## TRY IT
How many lines of the listing below contain the word "Saccharomyces"? Reply with that number alone.

-- SOURCE RECORDS follows --

Vitamin b6 metabolism in Saccharomyces cerevisiae S288C
Subsystem of Model Exported from COBRA Toolbox (hongzhonglu/yeast_GEM_multi_omics_analysis), a genome-scale metabolic model of Saccharomyces cerevisiae S288C. It holds 9 reactions and 4 genes.

1. 4-hydroxy-L-threonine synthase
   4-(phosphonooxy)-L-threonine + H2O → 4-hydroxy-L-threonine + phosphate  (cytoplasm)
   Genes: THR4 [YCR053W]

2. pyridoxine 5'-phosphate oxidase
   oxygen + pyridoxine 5'-phosphate → hydrogen peroxide + pyridoxal 5'-phosphate  (cytoplasm)
   Genes: PDX3 [YBR035C]
   Note: rxnDirection curated (PR #227)

3. pyridoxine oxidase
   oxygen + pyridoxine → hydrogen peroxide + pyridoxal  (cytoplasm)
   Genes: PDX3 [YBR035C]

4. pyridoxal oxidase
   ammonium + 2 H2O + 0.5 oxygen + pyridoxal → 2 hydrogen peroxide + pyridoxamine  (cytoplasm)
   Genes: PDX3 [YBR035C]

5. pyridoxamine kinase
   ATP + pyridoxamine → ADP + H+ + pyridoxamine 5'-phosphate  (cytoplasm)
   Genes: BUD17 [YNR027W]

6. pyridoxamine 5'-phosphate oxidase
   H2O + oxygen + pyridoxamine 5'-phosphate → ammonium + hydrogen peroxide + pyridoxal 5'-phosphate  (cytoplasm)
   Genes: PDX3 [YBR035C]

7. pyridoxamine phosphatase
   H2O + pyridoxamine 5'-phosphate → phosphate + pyridoxamine  (cytoplasm)

8. pyridoxal kinase
   ATP + pyridoxal → ADP + H+ + pyridoxal 5'-phosphate  (cytoplasm)
   Genes: BUD17 [YNR027W]

9. Pyridoxine:NADP+ 4-oxidoreductase
   NADP(+) + pyridoxine ⇌ H+ + NADPH + pyridoxal  (cytoplasm)
   Genes: YPR127W
   Note: added after new annotation (PR #142)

-- SOURCE RECORDS concluded --

## SOLUTION TO THIS TASK
2